The report further notes that DHS’s shortage of caseworkers
would be enough by itself to preclude the agency from adequately protecting the
children in its care—and echoes concerns raised by last week’s case review that
the agency places children in unlicensed foster homes with relatives as a means
of maintaining a “second class” of placements that receive neither appropriate
safety and criminal background checks nor adequate financial support.

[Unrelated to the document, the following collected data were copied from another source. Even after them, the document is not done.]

MNXR121142: reaction in the MetaNetX namespace

Reaction: alpha-D-galactose + H(+) + D-gluconate = melibionic acid + H2O
Mass and charge balanced.
Compounds:
- alpha-D-galactose (MNXM1364486; chebi:28061), C6H12O6, charge 0, SMILES OC[C@H]1O[C@H](O)[C@H](O)[C@@H](O)[C@H]1O
- H(+) (MNXM1; mnx:PROTON), H, charge 1, SMILES [H+]
- D-gluconate (MNXM341; chebi:18391), C6H11O7, charge -1, SMILES O=C([O-])[C@H](O)[C@@H](O)[C@H](O)[C@H](O)CO
- melibionic acid (MNXM61339; chebi:75299), C12H22O12, charge 0, SMILES O=C(O)[C@H](O)[C@@H](O)[C@H](O)[C@H](O)CO[C@H]1O[C@H](CO)[C@H](O)[C@H](O)[C@H]1O
- H2O (WATER; mnx:WATER), H2O, charge 0, SMILES [H]O[H]

The same reaction in each source database:
- MetaCyc RXN-17754: melibionate + H2O => alpha-D-galactopyranose + D-gluconate
- ModelSEED rxn44819: H2O + 6-O-alpha-D-galactopyranosyl-D-gluconic acid = GLCN + alpha-D-Galactose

“Combining the disturbing deficiencies in MDHS’s performance
in the five cases reviewed with the many serious shortcomings found in the
agency’s structure, regulation, practices, overall management,
and—especially—staff resources, it is clear that children are far too likely to
be no safer in foster care than they were with their abusive and neglectful
parents,” the report concludes.
Today’s report will be offered as evidence in the federal
class action known as Dwayne B. v. Granholm, brought against Michigan by the
national child welfare watchdog group Children’s Rights, the international law
firm McDermott Will & Emery, and local counsel Kienbaum Opperwall Hardy & Pelton.
The lawsuit charges the state with violating the constitutional rights of the
approximately 19,000 children in its custody by failing to protect their safety
and well-being and find them permanent homes.